If the state’s new pension law is found unconstitutional, which looks more likely in light of a recent Illinois Supreme Court decision, one obvious remedy is to amend the constitution.
“We need that flexibility,” said Rep. Joseph Sosnowski, R-Rockford, who introduced a constitutional amendment proposal last year that died in committee. “Now, based off this court ruling, this may be our last ability to look at trying to modify pensions.” He plans to re-introduce his proposed amendment in the spring, “especially in light of the court’s decision.”
Proponents of pension reform, from Gov. Pat Quinn and Attorney General Lisa Madigan to the business groups that pushed for it, are not conceding defeat. Other issues, such as the state’s ability to remain solvent, may prevail over a clause in the constitution that says retirement benefits can’t be impaired or diminished.
However, it’s not too early to start thinking about alternatives, given that the state Supreme Court’s 6-1 ruling July 3 in Kanerva v. Weems is so strongly worded, expanding the pension protection clause to include retiree health care benefits. There’s talk of trying to expedite a court challenge of the broader pension law.
“I don’t think this case will end up going to trial,” said John Colombo, interim dean of the University of Illinois College of Law in Urbana.
The pension reform law “is as dead as a doornail, ” he said. “The state needs to start thinking about what it’s going to do when the inevitable happens.”
One big question raised by the Kanerva decision is whether the state Supreme Court will rule that the current benefit structure is locked in for existing employees, which means a constitutional amendment would not retroactively allow reductions in the benefits in place when current employees were hired.
“Even it passes, it’s very likely it could apply only prospectively,” said Mr. Colombo. “It depends how strict the Illinois Supreme Court ends up being. I think the court is going to be pretty strict.”
Even so, amending the constitution would not be easy, to say the least, given recent history and the state’s current political climate. It would need approval by a three-fifths vote in both the Illinois House and Senate. That’s just to put a proposed amendment on the ballot, where it would need 60 percent of those voting on the issue to be approved.
Chances for a constitutional amendment are “a lot better than it was last time,” says Mr. Sosnowski, after the Kanerva decision signaled how strictly the court viewed the pension protection clause. “A lot of people looked at that and said we’ve got possibilities.”
But it can’t be done quickly. The Illinois Constitution requires a six-month waiting period before a proposed amendment can be placed on the ballot, so November 2016 is the soonest it could be put up for a vote.

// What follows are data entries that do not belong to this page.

Paper: PMC5905326
Source: Rummagene, which extracts columns of genes from supplementary tables. Genes are given as human symbols even where the study used another organism, and not in the table's order.

Column: v1.xml-TABLE_2-Gene
Genes (11): CYP2C8 IMPDH1 CYP3A5 UGT1A9 IMPDH2 UGT1A8 CYP3A4 SLCO1B1 SLCO1B3 UGT2B7 UGT1A7
Paper: PMC11585589
Gene lists read by software from the paper's tables and supplementary files (Rummagene). Names were converted to human gene symbols, whatever the organism studied; row order is not kept.

Column: 41467_2024_54410_MOESM3_ESM.xlsx-Proteins-Gene_Symbol
Genes (1808): SMG8 HMCES ACOT9 ATP6V1H NCAPG2 SRPRB PFKM YARS1 SF3B1 XPO6 RRP1B VPS50 TMEM177 NDE1 RBM14 WNK1 NPLOC4 TRIP6 SUGP2 NUBP2 ARL8B RPS27L GPHN OXSR1 PRMT3 RAB21 CALD1 NUP160 PRPSAP1 MMS19 MIF CHD1L POTEE ENPP1 MIEF1 FLII ACTB KRT16 SEC23B NUP210 TUBB6 NAP1L1 PPP1CA GEMIN6 B4GAT1 STK17B DBN1 PALS1 GATAD2B UPF3B THEM6 CUL4B EXOC1 TIMMDC1 ARHGAP21 OLA1 THADA FAF2 TAB1 CTSB ABCD3 ATP6V1A AAMP COPA U2SURP HSPA1B FUBP3 MAP3K7 PGP RPL6 SLC25A40 ISYNA1 IPO8 AP2B1 VPS26B IPO4 STRIP1 STIM1 PBXIP1 KIDINS220 SETDB1 RAB3GAP2 LETM1 HSPBP1 ATG9A COMT FARSB TMEM209 ASCC3 NDUFA9 TRIM33 DARS2 ZBTB21 HNRNPA3 SENP1 ANKRD52 RAB5A CCT2 HUWE1 AAR2 MAPK1 CANX CTPS1 USP19 GTF3C5 PEX19 MAPKAP1 YLPM1 COG6 BTF3 FTSJ1 COMTD1 TP53BP1 CCDC88A NEU3 ANXA2 PON2 CEP170 CPNE3 PIK3C3 AHCTF1 CDC7 RFC5 IKBKB ACADM NCAPG ORC5 SPART TXNL1 PEX3 COMMD4 SYMPK TMTC3 ZZEF1 RNF2 YTHDF2 FASTKD5 SPTLC2 RAB3GAP1 RPL38 ITPRIPL1 MPV17 DSG2 EEF2 NUP205 WDCP FLAD1 YME1L1 KDM5C ITM2B MLST8 HK1 DYNC1LI1 DYNC2H1 KRT6C RANBP9 ATAD3A SRP68 YWHAH NMD3 HDAC6 NUP133 ERAL1 RHOT2 MAN1B1 TUBGCP6 TLN1 ZC3HAV1 CHUK STXBP4 SLC1A3 SFXN1 KRAS BCR PGRMC1 AUP1 MTCH2 GPX8 HINT1 PRRC2B SMPD4 FOXK1 GSTK1 HSP90AA1 DVL1 SSR4 ACSL4 PDLIM1 TUBAL3 SLC16A1 MICOS13 SARS2 PHB1 RABGAP1 DNAJC13 HM13 IMPDH2 CSDE1 IARS1 CCT4 OSBP RPRD2 PRSS3 WASHC4 USP24 SCYL2 ARAF HACD3 XRCC3 AFG2A LDHA KIFC1 DLD DNAJB1 ZFR SKIC3 STIP1 PKN2 CSE1L RFC2 RPAP2 HNRNPF ZNF281 AKAP8 SH3GLB2 DNMT1 AHCYL1 PCNA KRT10 ZPR1 TCOF1 MTHFD2 PPP6C ATXN2 NME1 SPTLC1 HSP90B1 IPO5 GARRE1 PSMD4 HSPH1 SFPQ TBC1D2B RNF213 SDHB PRDX1 PSMD2 OCIAD1 DIS3 AFDN THOC2 MYL6 RELA P4HB WDR77 NEDD1 SNX9 DYNC1H1 CTTN DUSP3 EIF3D HAUS8 DNAJC7 TUBB4A RPS11 HEATR3 UGDH HERC2 SAR1A MAT2A ZMYM2 PTDSS1 GLDC DSN1 PPM1A SRPRA ERGIC1 SEC23IP MRPL37 GEMIN4 ASMTL INTS2 NSFL1C EGLN1 KLHL18 SERBP1 NPM1 RPS2 RRM1 HLA-B SRP72 SNX30 PHGDH XPOT CDC73 ANKRD17 GLMN DDX56 ACADSB DVL3 SACS NDUFA10 PARP1 SUFU DCTPP1 TAF6L NR2F2 CCAR2 RPL24 HYOU1 RNF5 PDLIM5 RAB35 SMARCAD1 TMX1 PSMD9 PRPF8 USP9X DNAJA1 DHCR24 RPA2 USP5 ENTR1 ATP2B1 FHOD1 ETFA SMC2 PTPN13 RBM33 GLO1 TRMT1L THUMPD3 ALDH5A1 REV3L KIF2A FLG2 RPL11 NCBP1 IGF2BP3 TIMELESS VPS54 KRT1 EIF4G3 DFFA SP2 DHX37 PDS5A GEMIN2 CLTC PALS2 LTV1 EIF2S2 VIM MATR3 TRAPPC5 KRT14 PNPLA6 TANC1 COG7 CDC20 FARSA OAT AHCY TOMM22 TSLIG3A INTS1 BLTP3B KRT2 NARS1 DLAT RHOG EXOC2 OTUB1 UBXN4 VCPIP1 LUC7L2 DHX9 NCKAP1 KIF4A PSMG3 TUBB GCDH ITPR1 SDAD1 NUP107 HSPA5 TFCP2 PPA1 MADD PEX11B MTA1 COA7 SPDL1 HSPA2 SURF4 SMC3 XPO5 PTRH2 RPS16 CBX2 NXN TUBB4B UTP14C FUS TRIM23 RANGAP1 ABHD14B IDH2 GSR EHD2 TOMM70 NEK7 HELLS CKAP5 TFB2M SLC37A4 DDX17 MFF CAPN2 TUBGCP3 CNOT10 DAZAP1 FXR1 NUP188 HNRNPAB RELCH ACACB CDK4 EEF1G GGT7 RPS20 AURKB CTNND1 GNL3 STK39 EDC3 VPS4A CHCHD3 PIKFYVE ATRIP INTS12 SIN3A UBE2O MACF1 JAK1 PATL1 MPHOSPH9 RRAGB RINT1 EIF2B3 WAPL FIGNL1 KLC2 DNAJC16 CRYBG3 SNRNP200 DHRS7B LRCH3 MYH9 PGRMC2 MTPN SLC39A7 AKAP12 ECPAS ATXN10 UTP20 GSTM3 DCXR IPO13 CAND1 TUBA4A HDHD5 SAE1 RADIL TPR RPTOR ITPR3 AGO2 DCAF7 PLEKHG4 WDR41 XXYLT1 CCDC85C SLC35E1 SNRNP40 VAPB ARL5A SLC25A21 PCCA POM121C ACACA USP7 ANAPC1 SEC24A BAG2 PHKA1 AHNAK IMPA1 RICTOR CSTB VPS13D SAMHD1 HADHA CCT3 PPP3CA HEATR6 EIF6 ACOT8 IKBKG WDR91 NAV1 SF3B3 POLR2A TIMM23 HSPA1L DSP BSG FBL PCCB HNRNPA0 OGT TRIO VPS13A EPRS1 CCNB1 RNF138 DNAJB4 WDR7 NCAPH ATAD1 RRAS2 STOML2 ZZZ3 RANBP2 SACM1L POLDIP2 MYO9A PCK2 PTPMT1 PDIA3 DZIP1 TIPRL SLC25A19 PISD USP16 RUVBL2 YWHAQ ATM BAG6 CIP2A KIF14 CHD8 TMX4 ERLIN2 IPO11 TJP1 PEF1 EIF2S1 CBR3 ERCC6L CD2BP2 AASS H2AC20 TARS2 ARL13B DDB1 SYNCRIP EIF4G1 CIAO2B MIA3 TMX3 RPP30 TANC2 LARP1 ATP5PB CPT1A NSF POLDIP3 L2HGDH RPAP3 KCMF1 COX11 XRN1 HSPA6 ESPL1 PPA2 SART1 RAB9A ATP2B3 TBK1 VAPA CLASP1 EIF4A3 HOOK3 SMAD2 RBM27 AGPS PC TBC1D15 PPP2R1B KIF5B MUL1 USP34 DOCK6 GAPVD1 RPL21 HAUS3 LRPPRC SYAP1 RPS25 TMEM43 MSH2 AKAP8L VAT1 OPA1 PRPF6 KPNB1 CALR GRB2 RPS15A KRT5 DDX5 SP1 LARS2 ABCC1 MGA PLOD2 NUP93 FUNDC2 PSME4 PI4KA XPO4 QARS1 WIZ C8orf33 USP4 RMDN3 MAP3K5 FECH TMPO TMEM223 RFC4 DCAF1 THTPA PRPF4 ESYT2 SHMT2 CYB5B RPLP1 CHAMP1 SQSTM1 TRRAP SKIC2 DCUN1D5 PLOD1 TUBG1 HSD17B10 TMEM126A DCAF10 GPKOW ACTR1A PLAA DNM2 MTFR1 TIMM17B TMED1 SEC63 SF3B2 GOLGA2 RPS3 COXFA4 ZNF318 GRWD1 AGTPBP1 EDRF1 MRI1 MARS1 NONO NTPCR KRT9 CDK1 ELP4 SLC25A12 SUPT5H SLC25A6 HIP1R CDC123 SEC61B PFKFB3 RPS17 RHNO1 REEP5 RPL13A PDIA4 MAZ SND1 STX17 HNRNPH1 SNAP47 GLRX3 PSMA4 LRCH1 KHDRBS1 PPM1G RAP2C AMOTL1 CKAP4 STK26 EFTUD2 SAAL1 DUSP9 DDX1 POLD3 SLC25A25 DLC1 LRRFIP1 CNNM4 EHD1 PSMC2 IMPA2 AP3M1 MSH6 MON2 TOMM40 SFXN4 PPP5C SEC31A CYB5R1 EIF3G ADSL TUBB2A SLC3A2 USP10 TXLNA RFC3 CEP43 CPAP TOMM20 KPNA2 COPG2 SNRNP70 COX15 ST13 PCBP1 NF1 MAP2K7 CLASP2 PSMC4 ORC3 DDX20 PFN2 LAGE3 YEATS2 AMOT IRS4 PER1 CTBP1 LBR ADNP CHEK1 HGH1 DDX39B HSD17B12 P3H1 KEAP1 RPL28 MYLK SUGT1 CNDP2 PIK3R4 TCP1 HBS1L SLC25A17 MAEA CYFIP2 SFXN2 AK6 NASP RTCB EDC4 MLEC DNM1L SLC25A32 HRNR MTHFD1L CDIPT APOOL CCDC47 EPS15 AMER1 LATS1 ZW10 RBM17 CBS GDAP1 QRICH1 RPS23 EIF4A1 BAG5 PRRC2C PSMC1 SMAP1 STIL CTBP2 TIPIN BCLAF1 MRE11 PSMB2 NACA QTRT2 SARS1 PEX1 RAN SNRPB ICE2 AGK AASDHPPT RPS18 NOB1 CCP110 OBI1 GFM1 DCP1A BAX ASH2L EFHD2 U2AF1L4 PJA1 MOGS RAB28 TBL2 INF2 PTBP1 HAUS5 ERBIN LIMD1 TUBGCP2 VPS53 SLC25A11 MCM3AP FBXL12 TBCB IMMT TCF25 SNRPF NOP58 PRDX5 OSGEP ATP1A1 AGAP3 COG8 TUBA1C IQGAP3 VPS4B VWA8 AAAS EIF3I TMEM11 HCFC1 MYBBP1A FASTKD1 SEC16A UBE4A TMEM39A CSRP2 CFL1 PDIA6 EARS2 TTC28 PSMC3 KPNA4 RHOT1 UGGT1 EIF4ENIF1 MAP7D3 SNX4 DDX19B CSK CYFIP1 WDHD1 ARHGEF2 UBA6 MAP1B MAGED2 ATXN2L SEC61A1 LRRC40 ACTG1 ZNF598 IDH3A DCTN1 KIF7 SMC1A VARS1 KIF5A MT-CO2 BORA LGMN GMDS TDRKH MRTFA LARP4 GMPPA MAGED1 CTPS2 NUP50 PRRC2A SLC25A5 AURKA ZFYVE16 KIF3A HERC1 SLC25A36 RAP1B UBAP2 BCOR DNAJC11 SCPEP1 BOP1 SMCHD1 MGST3 RAB18 SETD1A VPS18 RPL4 SMC4 NUP88 LAP3 USP54 TES SEC24B DDX39A TTI1 BUB3 LANCL2 SUCLA2 PTPN1 LRRC47 UBA52 MCCC2 CDK9 HLA-A KNTC1 CDC37 PCGF6 PFKP LRCH2 GTF2I FOXF2 PGAM5 EXOC7 SMG1 ARMH3 BECN1 NT5DC2 PKM HAUS6 PRKCD BLVRA SRRT BCCIP RHOA RPL12 HAT1 IARS2 AIMP2 CDAN1 ZNG1B ENO1 GGA2 NDUFS1 RIMOC1 TUBB2B EYA3 CDKAL1 RPS6KA6 SDHA NUDC CSNK1A1 PSMD14 QSER1 OGA TARBP1 ZC3H18 UNC45A UPF1 APEH PSMD3 RAPGEF6 TSC2 PLS3 MCM6 IFT56 ACAT1 RRP12 EXOC6 MAPK3 MAP7D2 ABHD12 GNPAT TBCD RNH1 GLUD1 VPS16 DNAJC3 YWHAE MCCC1 TUBA1A CKAP2 ARFGEF1 SLC25A13 HSP90AB1 ACTR2 NOSIP LZTS2 SIPA1L2 TJP2 NUMA1 FAT1 PPP4C TRIM28 MAP3K21 FAHD2A ALG1 ARCN1 KLC4 LAS1L UFL1 SQLE SNRPE SKA3 CNOT1 GALK1 CARM1 NISCH EEF1B2 FAM114A2 RPS5 C9orf72 TPD52L2 RUSF1 CNOT11 GNAI2 CCT5 MYCBP2 NHLRC2 ARF5 AFG3L2 GCAT ALDH3A2 FLNB GIT1 TXNDC5 HNRNPH2 GFPT1 COPB1 KDELR1 HDDC2 PRKAG1 DIAPH1 UBE3C SKP1 GEMIN5 ATR ATP5F1B ZNG1C AP3D1 GNB1L HEATR1 FLNA HDAC1 GNB4 TOR1AIP2 PSMC5 ALB TBC1D4 APP RFC1 HCCS BUB1 ZYX YWHAB COQ8A RAB8A PRDX6 TARDBP GTF3C1 PYCR2 TPP1 TRMT44 STEAP3 VPS52 BNIP3 PRDX3 PPP2R2A RRBP1 RPSA ARL2 NPC1 PPP1CC ATXN3 ATG2B ZMYM4 TMEM161A TTK INTS3 HIGD1A NDUFS7 IDH3G AMBRA1 PDHA1 WDR48 RAB14 MTMR14 SPNS1 TFIP11 MAP4K4 ECD MAPK14 CDK5 SLC25A4 PEAK1 ATP5MK DCP2 RPN1 SNW1 UBAC2 RUVBL1 SF1 TP53 PALB2 RPS6 C6orf120 CRKL LCK EHBP1 VBP1 PELP1 STK3 HNRNPA1 HSPA12A RADX AARS1 MED1 UBA1 PRKDC TELO2 EHD4 MED23 DHX15 CCT8 INTS5 NFXL1 LDHB CPSF6 MTA2 TBKBP1 NUP85 PDXDC1 HDGFL2 NUP62 CATSPER1 ACSL1 UGGT2 BTAF1 RPS21 CCT6A BAG4 CPSF2 RPS3A COG1 RSAD1 CISD1 WFS1 VPS51 RDX NUP98 SIRT1 SLC25A1 FASTKD2 CDC42EP1 PEX16 SRR SRSF3 WDFY3 FIRRM KRT6B EMD EIF5B SLC27A4 UBR4 MSH3 FASN RTEL1 PSME3 PIP4P1 RDH13 AHR KDELR2 UBR5 PALLD NBR1 MAP2K3 ERLEC1 RPS12 BAG3 AARS2 CPSF7 BICD2 YIPF5 EP400 NR3C1 FTSJ3 DHX30 DNAJA2 LRRC41 ABCF2 SNRPD3 APC TMF1 PMPCB ATP5MF LSM12 HSD17B4 LTN1 ARF4 PEX5 NUP155 THNSL1 RAD51 LIMA1 COG2 ILF2 RPL23 ILK CNOT8 IDH3B NOM1 EXOSC8 GTF3C3 COPG1 GAK NSUN2 YEATS4 CHTF18 HLTF MDN1 TBC1D5 ABL2 RPL29 CAPN1 SARM1 HMOX2 WRNIP1 ILF3 ATP2A2 MYO19 BCKDHA GFM2 PRSS1 MCMBP VPS35L MAVS RRP1 HLA-C RPS28 PCID2 PPOX MTCH1 LMAN1 NUP214 NCOR1 SMARCC1 RPL17 PCYT1A SECISBP2 ANLN DOCK4 LYPLAL1 HPRT1 ERC1 RAB10 UMPS YBEY TMEM131 USP47 HNRNPM KIF11 VDAC1 TAF10 ASS1 TMEM33 GMPS ALDH18A1 RBBP4 TCAF1 PCBP2 AKAP1 HSPA8 THOC6 DICER1 OTUD4 DVL2 MCM4 ALDH7A1 CNOT2 CNOT7 WDR62 PIK3R2 EIF3F ABCB10 ANKHD1 PSAT1 GART PREB ARF3 RPS27 TNPO1 ANAPC5 PSMD1 HNRNPU CLPTM1 PYGL ATP5F1A RPAP1 PAICS KIF23 PCMT1 STAT3 TMEM143 RPS4X MARCHF7 ATL3 SLFN14 XPO1 BCKDHB ARMCX3 HNRNPLL ARMC6 PRMT2IP HACL2 PGM3 STRAP NDUFS2 PASK NPEPPS FAHD1 E2F7 MSTO1 EDEM3 SRP54 GTF3C2 KPNA1 MAP2K2 STK11IP POLR1B TLN2 COQ5 ARMC1 KRT74 VDAC3 PFKL ACTA1 KIF1A ORC4 RPS9 RACK1 PSMB1 HELZ RAB11FIP1 RPL3 LPCAT1 RO60 BUB1B RBM4 KNL1 BRCA1 EXOC8 KRT13 DDHD1 NDUFB10 RBSN CAMSAP1 ELAC2 IGF2R HSPA9 DMXL2 NCDN ESS2 UBXN1 LOC102724023 N4BP1 PUM1 SUCLG1 MCM5 GSPT1 TXN SELENON GPN3 PPP3R1 ERLIN1 ANP32E PIGK PTGES3 RABL6 CNOT12 XRCC5 IRAK1 TPI1 GARS1 G6PD STXBP5 BABAM1 ESYT1 POLG NFX1 HSPD1 HTT HSDL1 FANCD2 RCC2 TMCO1 EEF1A1 DDX3X NOC2L PDHB CLPX ITPA EPPK1 RIF1 SLC25A24 RCN2 CLINT1 RAB13 DENND4A UBE2L3 PRORP ACAA1 RCC1 INTS14 YWHAZ DENND4C DARS1 EP300 AIFM1 MTR ABCE1 LRRC1 MUC19 PJA2 TRAFD1 TMEM201 KIAA0586 PRKAR2A OSBPL11 CNN3 CCT7 EXOC4 PRIM2 EXO1 ALDH9A1 KIF22 NAGK PRPS2 MRPS27 RANBP6 TNPO3 TRMT11 DSTN TBCE DNAJB6 RCCD1 CHAF1B POLR2B TIMM50 PFAS MAP4 BLM PRPSAP2 VPS13C LRPAP1 RBM25 SLC4A7 ACTR3C MKLN1 ADAR SMG7 HK2 H2BC21 SLC1A5 CAD UBE3D ACBD5 PRDX2 ATP5F1C PSMC6 DDX50 TTC27 CAPZB QKI CLGN SNX2 EBP TECR ASNS SRM ALDH1L2 TBC1D9B IPO7 B3GAT3 ACLY ARL5B IPO9 HEATR5B ASCC2 LRBA VAC14 WARS1 CNOT9 DYNLL2 RANBP1 PDCD4 UTRN DECR2 CAMK2D ATP5PO SCFD2 PALD1 U2AF2 DNAH8 UCK2 DPM1 CEP97 CCDC8 BZW1 DNAJC10 XPO7 KIF2C STUB1 SLC7A5 PPP6R3 ECHDC1 AKAP11 GPRASP2 RARS1 CLCC1 ABCF3 CLUH CNNM2 PSMA5 EML4 NCAPD2 QSOX2 GLRX5 CHERP ACBD3 SCAMP3 HIGD2A GPD2 INTS7 PYCR1 GTPBP1 ATAD3B EIF2S3 WDR6 RAB34 ACTBL2 GANAB CNP GAPDH ITPK1 ACO2 LIN37 PPIA MAIP1 RUFY1 TM9SF2 ILKAP MRPL14 LONP1 SPAG9 NCAPD3 HSPA4 GNAI3 EXOC5 TP53BP2 FASTKD4 CAND2 MTFP1 MDH2 COG3 VDAC2 DDX21 FANCI UQCRC1 UQCRC2 IK LYPLA2 MAP1S VCP FTO APBB1 GIGYF2 WDR73 DHX57 PEX6 PSMA3 PPP1CB PTPN23 HNRNPL RPL8 CHD4 SLK EIF2D STAG1 RPL19 FAM171A2 KLC1 IQGAP1 LRRC59 PPAT RIC8A ARL1 PTK7 AP2A1 COPZ1 CYLD KDM3B SF3B6 PIGT SPAG5 SLC25A3 TTF2 FANCG KIF16B PYCR3 BCL2L13 TUBB3 USO1 NUP153 ARL8A DCP1B FLNC LUZP1 AP3B1 SUMO1 DHCR7 ATG3 TOR3A MCM3 RARS2 NAA10 HSPA4L DOCK7 EWSR1 TRIP12 ABCF1 DDX6 EIF4G2 ADD1 ARFGEF2 XRCC6 SERPINH1 FEM1B GK3 DIAPH3 CPNE1 UBAP2L PDXP CDC45 ERN1 CYP39A1 OTULIN ACSL3 DNAAF5 MTFR2 POLR2H LARS1 PMM2 TRIP13 PRUNE1 CBX3 NOL9 PRR14L ELP1 ERP44 CAPRIN1 MFN2 METTL13 G3BP1 SNTB2 AHSG PELO TOR1AIP1 AHSA1 RPS14 CNBP NSDHL PRKCI THOC3 FAM120A RAD50 RTCA HSDL2 ALDH2 CPS1 NBAS CAMK2G KHSRP RPS26 CACYBP GCLM PPM1F NOP56 POLA2 CNIH4 GALNT2 NAT10 NAMPT YY1 CAMSAP2 MSMO1 CPSF3 EIF5A SLC25A10 NLRX1 NEK9 SH3GLB1 SLC25A22 RAP1GDS1 VKORC1L1 FKBP8 NOTCH2 RASAL2 HNRNPDL TRAP1 GNAS MARCKSL1 NDC1 TFRC PPP2R1A UBE2NL EIF3A ANKRD28 TTC4 UBE2M POLD2 PPP2CB TNPO2 PSMA7 PRDX4 MTOR TRIM32 PARD3 NCAPH2 AFG2B TRABD NUCLEOLIN LIN7A HNRNPK PRPS1 POLD1 ZNF24 NARS2 RRM2 PPFIA1 STRN4 PDCL ZC3HAV1L NME3 ARFGAP1 STT3A TK1 HNRNPA2B1 HARS1 RPS8 RBBP7 PLK1 KIAA1671 PANK4 BZW2 HDAC2 NCLN PPP6R2 MCM7 POLE FHL1 SBF1 ERCC2 CSNK1E GTF3C4 FAR1 TRMT10C LANCL1 NUDT11 ZMYM1 EXD2 HEATR5A SPG11 TANGO6 TKT COG4 CNNM3 PPP6R1 IDH1 WDR26 TUBB1 FIS1
Paper: PMC9937885
Gene lists read by software from the paper's tables and supplementary files (Rummagene). Names were converted to human gene symbols, whatever the organism studied; row order is not kept.

Column: JCLA-37-e24833.nxml--Gene
Caption: The PPI network was constructed using the screened DEGs, which included **2**  Key differentially expressed genes in AF versus healthy controlsJUNFOSJUNBJUNDIL‐10IL‐6VEGFAEGFR1MMP9FOSB
Genes (7): FOS, FOSB, JUN, JUNB, JUND, MMP9, VEGFA
Paper: PMC11589759
Source: Rummagene, which extracts columns of genes from supplementary tables. Genes are given as human symbols even where the study used another organism, and not in the table's order.

Column: 41467_2024_54602_MOESM1_ESM.pdf-24-I_S
Genes (5): TBCA, AMACR, CS, CTSG, JUP
Paper: PMC7619736
Source: Rummagene, which extracts columns of genes from supplementary tables. Genes are given as human symbols even where the study used another organism, and not in the table's order.

Column: v1.xml-Table_1-Human_Claudin_CLDN_a
Genes (24): CLDN1, CLDN10, CLDN11, CLDN12, CLDN14, CLDN15, CLDN16, CLDN17, CLDN18, CLDN19, CLDN2, CLDN20, CLDN22, CLDN23, CLDN24, CLDN25, CLDN3, CLDN34, CLDN4, CLDN5, CLDN6, CLDN7, CLDN8, CLDN9

Column: v1.xml-Table_2-Claudin_CLDN
Genes (23): CLDN1, CLDN10, CLDN11, CLDN12, CLDN14, CLDN15, CLDN16, CLDN17, CLDN18, CLDN19, CLDN2, CLDN20, CLDN22, CLDN23, CLDN24, CLDN25, CLDN3, CLDN4, CLDN5, CLDN6, CLDN7, CLDN8, CLDN9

Meanwhile, the statewide pension law changes have been stayed, keeping benefits and contributions and inflation adjustments all in place.
Two years ago, a relatively innocuous constitutional amendment that would have required supermajority approval by the state Legislature and municipalities to increase pension benefits was pushed through the Legislature by House Speaker Michael Madigan.
Widely panned as a meaningless measure that would not reduce the state’s pension debt, it passed the House unanimously, with only two dissenting votes in the Senate. But only 56 percent of voters approved, falling short of the supermajority needed.
“It was more of a PR issue,” said Rep. Tom Morrison, R-Palatine, who co-sponsored Mr. Sosnowski’s bill to repeal the pension protection clause in the last session of the Legislature. “What elected board is going to increase pension benefits in this environment?”
But a union coalition quickly mobilized to defeat it at the ballot box.
“They’re going to be ready; this time it wouldn’t get a majority of votes,” said John Kindt, professor emeritus of business and legal policy at the University of Illinois in Urbana, who chairs the U of I’s faculty and staff benefits committee. “A constitutional amendment could get through the General Assembly, but voters have already rejected it and they will be well-organized if the Legislature does it again.”
However, voters may act differently if a constitutional amendment is framed as the only alternative to higher taxes, not only for the state but to cope with poorly funded plans at the county and city level, too.
NO PUBLIC AWARENESS
“Is it feasible? I don’t know,” said Mr. Morrison. “The really frightening thing is that the general public is largely in the dark about how bad the state’s finances are and how heavy these pension obligations are. As more and more people become aware of that, hopefully there will be greater demand from the public to amend the constitution.”
If benefits can’t be cut and the constitution can’t be amended, that leaves only two alternatives: raise taxes to pay the guaranteed benefits, or restructure the pension plans to spread payment of the state’s $100 billion pension debt over a longer period of time.
A proposal by the Center for Tax and Budget Accountability, a Chicago nonprofit advocacy group, suggests that taking 43 years to make the plans fully funded, instead of the normal 30 years, would reduce annual pension payments to a feasible level. Requiring equal annual payments instead of back-loading contributions to later years would make it more fiscally responsible than the state’s current plans.
“The only thing they can do that’s rational is re-amortizing the debt they owe,” said Ralph Martire, CTBA’s executive director. “It works and it’s constitutional. The only people who will yell and scream are the actuaries.”